In the case report, the patient was managed with judicious use of crystalloids, colloids, and plasma[1]. The type of colloid used needs a mention. Substances with a molecular weight of less than 200000 Da can pass through the leaky capillaries into the interstitial space in CLS, as would albumin with a molecular weight of 69000 Da[5]. A meta-analysis comparing crystalloids with colloids in intensive care settings concluded that among different colloids (dextrans, albumin, gelatins, and hydroxyethyl starch), starch was associated with an increased mortality[6]. Nevertheless, in the event of refractory shock in CLS, the potential benefits of administration of high molecular weight colloids like dextrans and starch may outweigh the risks of renal dysfunction and mortality[5]. However, further research is warranted to determine the optimal fluid therapy.

In addition to fluid therapy, steroids and intravenous immunoglobulin (IVIG) have demonstrated efficacy in a few cases of severe CLS. Steroids, by countering the inflammatory triggers of CLS can reduce the severity of capillary leakage. Promising results have been shown when IV methylprednisolone was used at a dose of 1-1.5 mg/kg, until resolution of signs and symptoms or for 2 d, and switched to oral prednisolone 40 mg once daily and then tapered off[5,7]. IVIG therapy, by its anti-inflammatory and anti-idiotypic effects, has shown dramatic improvement when used at a dose of 2 g/kg over 2-4 d, with some patients requiring a maintenance dose of 0.4-2 g/kg every month[5,8]. Nevertheless, its use should be considered cautiously in light of its potential nephrotoxicity, especially in patients with compartment syndrome. Although most of the above evidence of steroids and IVIG use is from chemotherapeutic drugs induced CLS and Clarkson disease, both of these could be compelling therapeutic options in patients refractory to the standard therapy in other causes of CLS. However, both their optimal doses and duration remain undetermined and warrant further research.
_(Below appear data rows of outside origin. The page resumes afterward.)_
Organism: Mus musculus
Source: Rat Genome Database disease ontology annotations
Evidence codes: ISO sequence orthology

Genes annotated directly (1):
- Pcsk1: ISO from CTD | susceptibility, ISO from OMIM

Disease: proprotein convertase 1/3 deficiency
A syndrome characterized by severe childhood obesity, hypoadrenalism, hypogonadism, reactive hypoglycaemia, and elevated circulating levels of certain prohormones that has material basis in homozygous or compound heterozygous mutation in the PCSK1 gene on chromosome 5q15.
Identifier: DOID:0111698
Synonyms: obesity and endocrinopathy due to impaired processing of prohormones; obesity due to prohormone convertase I deficiency; obesity with impaired prohormone processing; PCI deficiency; PCSK1-RELATED CONDITION
Parent terms: is a autosomal dominant disease; is a autosomal recessive disease; is a syndrome; is a endocrine system disease; is a obesity
Proteus terrae subsp. cibarius PJW1-JULY

Carbohydrate-active enzymes of this genome, by CAZy family (locus or protein name [GenBank protein]).
Taxonomy ID: 626774
Lineage: cellular organisms; Bacteria; Pseudomonadati; Pseudomonadota; Gammaproteobacteria; Enterobacterales; Morganellaceae; Proteus; Proteus terrae
Glycoside Hydrolases (GH) in 23 proteins; GlycosylTransferases (GT) in 33 proteins; Polysaccharide Lyases (PL) in 2 proteins; Carbohydrate Esterases (CE) in 3 proteins; Auxiliary Activitys (AA) in 1 proteins; Carbohydrate-Binding Modules (CBM) in 5 proteins

GH3
  ACOZ9S_06555 (NagZ) [XQX19703.1]
GH4
  ACOZ9S_16125 [XQX18353.1]
  ACOZ9S_02005 [XQX18855.1]
  ACOZ9S_13745 [XQX17902.1]
GH8
  ACOZ9S_16745 [XQX18467.1]
GH13
  ACOZ9S_15545 [XQX18241.1]
GH23
  ACOZ9S_04050 (MltC) [XQX19244.1]
  ACOZ9S_02720 (SltY) [XQX18993.1]
  ACOZ9S_06965 [XQX19779.1]
  ACOZ9S_11625 (MltF) [XQX17505.1]
GH23+CBM50+CBM50
  ACOZ9S_03765 (MltD) [XQX19191.1]
GH24
  ACOZ9S_05960 [XQX19591.1]
GH32
  ACOZ9S_12910 [XQX17749.1]
  ACOZ9S_08295 [XQX20028.1]
GH33
  ACOZ9S_16000 [XQX18328.1]
GH73
  ACOZ9S_10330 (FlgJ) [XQX17274.1]
GH102
  ACOZ9S_13500 (MltA) [XQX17859.1]
GH103
  ACOZ9S_08645 [XQX20093.1]
GH105
  ACOZ9S_12555 [XQX17681.1]
GH154
  ACOZ9S_12620 [XQX17694.1]
GHnc
  ACOZ9S_14665 [XQX18073.1]
GT2
  ACOZ9S_12420 (BcsA) [XQX20261.1]
  ACOZ9S_00150 [XQX18528.1]
  ACOZ9S_16715 (BcsA) [XQX18461.1]
  ACOZ9S_07050 (ArnC) [XQX19794.1]
  ACOZ9S_00380 (fragment) [XQX18573.1]
  ACOZ9S_00385 (fragment) [XQX18574.1]
  ACOZ9S_14345 [XQX18010.1]
GT4
  ACOZ9S_00110 [XQX18521.1]
  ACOZ9S_00120 [XQX18523.1]
  ACOZ9S_00125 [XQX20286.1]
GT5
  ACOZ9S_08205 (GlgA) [XQX20011.1]
GT9
  ACOZ9S_00165 (fragment) [XQX18531.1]
  ACOZ9S_00175 (RfaF) [XQX18533.1]
  ACOZ9S_00170 (RfaC) [XQX18532.1]
  ACOZ9S_09525 (fragment) [XQX17127.1]
  ACOZ9S_09530 (fragment) [XQX20241.1]
GT19
  ACOZ9S_13330 (LpxB) [XQX17828.1]
GT26
  ACOZ9S_00935 (WecG) [XQX18665.1]
GT28
  ACOZ9S_12295 (MurG) [XQX17633.1]
GT30
  ACOZ9S_00155 (WaaA) [XQX18529.1]
GT51
  ACOZ9S_02560 (MtgA) [XQX18962.1]
  ACOZ9S_16435 (MrcA) [XQX18411.1]
  ACOZ9S_03705 (MrcB) [XQX19180.1]
  ACOZ9S_11495 (PbpC) [XQX17480.1]
GT56
  ACOZ9S_00925 [XQX18663.1]
GT83
  ACOZ9S_03990 (ArnT) [XQX19233.1]
  ACOZ9S_07065 (ArnT) [XQX19797.1]
GT119
  ACOZ9S_12300 (FtsW) [XQX17634.1]
  ACOZ9S_04620 (MrdB) [XQX19345.1]
GT120
  ACOZ9S_00930 (WzyE) [XQX18664.1]
GT121
  ACOZ9S_00135 (fragment) [XQX18525.1]
  ACOZ9S_00130 (fragment) [XQX18524.1]
GTnc
  ACOZ9S_00115 [XQX18522.1]
PL8
  ACOZ9S_12550 [XQX17680.1]
  ACOZ9S_12545 [XQX17679.1]
CE9
  ACOZ9S_12570 (NagA) [XQX17684.1]
  ACOZ9S_04795 (NagA) [XQX19373.1]
CE11
  ACOZ9S_12265 (LpxC) [XQX20258.1]
AA10
  ACOZ9S_14635 [XQX18067.1]
CBM48+GH13
  ACOZ9S_08190 (GlgB) [XQX20008.1]
  ACOZ9S_08195 (GlgX) [XQX20009.1]
CBM50
  ACOZ9S_08735 (MepM) [XQX20110.1]
  ACOZ9S_13130 (NlpD) [XQX17792.1]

ECMO is an attractive choice as a bridge to spontaneous recovery of CLS in patients with refractory shock or hypoxemia[9]. The use of V-V ECMO and veno-arterial ECMO (V-A ECMO) is dependent on the hemodynamic profile, with patients with fluid overload or intact perfusion needing V-V ECMO and patients with fulminant hypovolemic shock requiring V-A ECMO. ECMO support should be continued during the post leak phase to avoid pulmonary overload, and the risk-benefit ratio should be considered as an increase in inflammatory mediators in some patients can worsen the clinical condition. In patients with acute intoxication having refractory hypoxemia or refractory cardiogenic shock, V-V or V-A ECMO should be considered, respectively, and in institutions that deliver effective extracorporeal cardiopulmonary resuscitation, it can also be considered in patients during a cardiac arrest[10].